MSNBC's Chris Hayes told viewers that sports "don't matter" and are supported by the public buying into a "collective fiction" of their worth Thursday evening.

Hayes was responding to criticism levied by former All-Pro quarterback Boomer Esiason against Mets 2nd baseman Daniel Murphy for taking paternity leave.

Joy-Ann Reid filling in for Hayes (who himself is on paternity leave) asked the All In host why sports are the "last bastion" for people to disregard personal circumstances and perform their profession.

Hayes replied because the the athletics industry is entirely predicated on the idea that sports "matter":

JOY ANN REID: Baseball and sports are sort of the last bastion of this idea that part of being a man is also this depravation, right? You show up even if you've had somebody in your family pass away but you still show up and play the game. Your wife had a baby, you put it aside, you come and play. What is that about? Why is sports sort of the last bastion of being able to promote that openly?
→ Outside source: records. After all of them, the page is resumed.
Further reactions:
  Acetyl-CoA => Malonyl-CoA. ATP + Acetyl-CoA + HCO3- <=> ADP + Orthophosphate + Malonyl-CoA (R00742, EC 6.4.1.2). Catalysed by acetyl-CoA carboxylase, biotin carboxylase subunit: accC (JL193_05630); acetyl-CoA carboxylase carboxyl transferase subunit alpha: JL193_14700; acetyl-CoA carboxylase carboxyl transferase subunit beta: accD (JL193_12035); acetyl-CoA carboxylase biotin carboxyl carrier protein: accB (JL193_05635).
  Crotonoyl-CoA <=> (S)-3-Hydroxybutanoyl-CoA. (S)-3-Hydroxybutanoyl-CoA <=> Crotonoyl-CoA + H2O (R03026, EC 4.2.1.150). Catalysed by short-chain-enoyl-CoA hydratase: JL193_10635.
  (S)-3-Hydroxybutanoyl-CoA <=> Acetoacetyl-CoA. (S)-3-Hydroxybutanoyl-CoA + NAD+ <=> Acetoacetyl-CoA + NADH + H+ (R01975, EC 1.1.1.35). Catalysed by 3-hydroxyacyl-CoA dehydrogenase: JL193_03435.
  Acetoacetyl-CoA <=> Acetyl-CoA. 2 Acetyl-CoA <=> CoA + Acetoacetyl-CoA (R00238, EC 2.3.1.9). Catalysed by acetyl-CoA C-acetyltransferase: JL193_04075.
  Pyruvate => Phosphoenolpyruvate. ATP + Pyruvate + H2O <=> AMP + Phosphoenolpyruvate + Orthophosphate (R00199, EC 2.7.9.2). Catalysed by pyruvate, water dikinase: JL193_16875.
  (2S)-Ethylmalonyl-CoA <=> (2R)-Ethylmalonyl-CoA (R09979, EC 5.1.99.1). Catalysed by methylmalonyl-CoA/ethylmalonyl-CoA epimerase: mce.
  Glycine => L-Serine. 5,10-Methylenetetrahydrofolate + Glycine + H2O <=> Tetrahydrofolate + L-Serine (R00945, EC 2.1.2.1). Catalysed by glycine hydroxymethyltransferase: JL193_00845.
  D-Glucono-1,5-lactone 6-phosphate => 6-Phospho-D-gluconate. D-Glucono-1,5-lactone 6-phosphate + H2O <=> 6-Phospho-D-gluconate (R02035, EC 3.1.1.31). Catalysed by 6-phosphogluconolactonase: JL193_13790.
  Coenzyme M 7-mercaptoheptanoylthreonine-phosphate heterodisulfide => Coenzyme B + Coenzyme M. Coenzyme M 7-mercaptoheptanoylthreonine-phosphate heterodisulfide + Dihydromethanophenazine <=> Coenzyme B + Coenzyme M + Methanophenazine (R04540, EC 1.8.98.1). Catalysed by heterodisulfide reductase subunit D: JL193_15005.
  Acetate => Acetyl-CoA. ATP + Acetate + CoA <=> AMP + Diphosphate + Acetyl-CoA (R00235, EC 6.2.1.1). Catalysed by acetyl-CoA synthetase: acs (JL193_01805), acs (JL193_06870).
  Formate + Tetrahydrofolate => 10-Formyltetrahydrofolate. Tetrahydrofolate + Formate + ATP <=> ADP + Orthophosphate + 10-Formyltetrahydrofolate (R00943, EC 6.3.4.3). Catalysed by formate--tetrahydrofolate ligase: JL193_04855.
  10-Formyltetrahydrofolate => 5,10-Methenyltetrahydrofolate. 5,10-Methenyltetrahydrofolate + H2O <=> 10-Formyltetrahydrofolate + H+ (R01655, EC 3.5.4.9). Catalysed by methylenetetrahydrofolate dehydrogenase (NADP+) / methenyltetrahydrofolate cyclohydrolase: folD (JL193_00490).
  5,10-Methenyltetrahydrofolate => 5,10-Methylenetetrahydrofolate. 5,10-Methylenetetrahydrofolate + NADP+ <=> 5,10-Methenyltetrahydrofolate + NADPH (R01220, EC 1.5.1.5). Catalysed by methylenetetrahydrofolate dehydrogenase (NADP+) / methenyltetrahydrofolate cyclohydrolase: folD.
  5,10-Methylenetetrahydrofolate => 5-Methyltetrahydrofolate. 5-Methyltetrahydrofolate + NAD+ <=> 5,10-Methylenetetrahydrofolate + NADH + H+ (R07168, EC 1.5.1.54). Catalysed by methylenetetrahydrofolate reductase (NADH): metF (JL193_12300).
  (S)-Malate <=> Pyruvate + CO2. (S)-Malate + NADP+ <=> Pyruvate + CO2 + NADPH + H+ (R00216, EC 1.1.1.40). Catalysed by malate dehydrogenase (oxaloacetate-decarboxylating)(NADP+): JL193_10670.
  L-Serine => O-Acetyl-L-serine. L-Serine + Acetyl-CoA <=> O-Acetyl-L-serine + CoA (R00586, EC 2.3.1.30). Catalysed by serine O-acetyltransferase: JL193_12270, JL193_16100.
  D-Ribose 5-phosphate <=> 5-Phospho-alpha-D-ribose 1-diphosphate. ATP + D-Ribose 5-phosphate <=> AMP + 5-Phospho-alpha-D-ribose 1-diphosphate (R01049, EC 2.7.6.1). Catalysed by ribose-phosphate pyrophosphokinase: JL193_07875, JL193_14055.
  Pyruvate => Acetyl-CoA. Pyruvate + CoA + NAD+ <=> Acetyl-CoA + CO2 + NADH + H+ (R00209, EC 1.2.1.104). Catalysed by pyruvate dehydrogenase E1 component subunit alpha: pdhA (JL193_02690); pyruvate dehydrogenase E1 component subunit beta: JL193_12130; dihydrolipoyl dehydrogenase: lpdA; pyruvate dehydrogenase E2 component (dihydrolipoyllysine-residue acetyltransferase): JL193_02695.
  Crotonoyl-CoA => Butanoyl-CoA. Butanoyl-CoA + NAD+ <=> Crotonoyl-CoA + NADH + H+ (R01171, EC 1.3.1.44). Catalysed by enoyl-[acyl-carrier protein] reductase / trans-2-enoyl-CoA reductase (NAD+): JL193_00060.
  (S)-3-Hydroxybutanoyl-CoA <=> Acetoacetyl-CoA. (S)-3-Hydroxybutanoyl-CoA + NADP+ <=> Acetoacetyl-CoA + NADPH + H+ (R01976, EC 1.1.1.157). Catalysed by 3-hydroxybutyryl-CoA dehydrogenase: JL193_02805.
  D-Glyceraldehyde 3-phosphate => 3-Phospho-D-glycerate. D-Glyceraldehyde 3-phosphate + NADP+ + H2O <=> 3-Phospho-D-glycerate + NADPH + H+ (R01058, EC 1.2.1.9). Catalysed by glyceraldehyde-3-phosphate dehydrogenase (NADP+): JL193_06625.
  2-Oxoglutarate => Succinyl-CoA. 2-Oxoglutarate + CoA + NAD+ <=> Succinyl-CoA + CO2 + NADH + H+ (R08549, EC 1.2.1.105). Catalysed by 2-oxoglutarate dehydrogenase E1 component: JL193_11950; dihydrolipoyl dehydrogenase: lpdA; 2-oxoglutarate dehydrogenase E2 component (dihydrolipoamide succinyltransferase): JL193_02705, odhB.
  alpha-D-Glucose 6-phosphate <=> beta-D-Fructose 6-phosphate (R02740, EC 5.3.1.9). Catalysed by glucose-6-phosphate isomerase: pgi.
  L-Serine => Ammonia + Pyruvate. L-Serine <=> Pyruvate + Ammonia (R00220, EC 4.3.1.17, 4.3.1.19). Catalysed by L-serine dehydratase: JL193_14335; threonine dehydratase: ilvA (JL193_06635).

Modules complete in this genome:
  Citrate cycle, first carbon oxidation, oxaloacetate => 2-oxoglutarate (M00010)
  Citrate cycle, second carbon oxidation, 2-oxoglutarate => oxaloacetate (M00011)
  Glycolysis, core module involving three-carbon compounds (M00002)
  PRPP biosynthesis, ribose-5P => PRPP (M00005)
  Glycolysis (Embden-Meyerhof pathway), glucose => pyruvate (M00001)
  Citrate cycle (TCA cycle, Krebs cycle) (M00009)
  Phosphate acetyltransferase-acetate kinase pathway, acetyl-CoA => acetate (M00579)
  CAM (Crassulacean acid metabolism), dark (M00168)
  Pyruvate oxidation, pyruvate => acetyl-CoA (M00307)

CHRIS HAYES: Because the entire -- I say this as a sports fan and someone who borders on obsessive at times about my sports love. But the whole way that sports functions as the business is for everyone involved to kind of suspend disbelief and everyone collectively to create the fiction that it's important when it is not important. It just is simply not important. It doesn't matter. It does not matter if the Mets lose three games. It doesn't matter at all, in the world. Murphy's kid is going to grow up 50 years from now. How did the Mets do in the first three games of the season in the 2014? No one will know the freaking answer. I guarantee you. Okay? So the way that the business operates is for everyone to engage in the collective fiction that it does matter, and if anyone punctures that, it's massively threatening to the entire setup.

The Washington Free Beacon staff would like to kindly point to Hayes that sports matter because winning matters.

Maybe not to liberals or MSNBC, but as Vince Lombardi put it in his Number 1 Speech "it is and always has been an American zeal to be first in anything we do, and to win, and to win, and to win."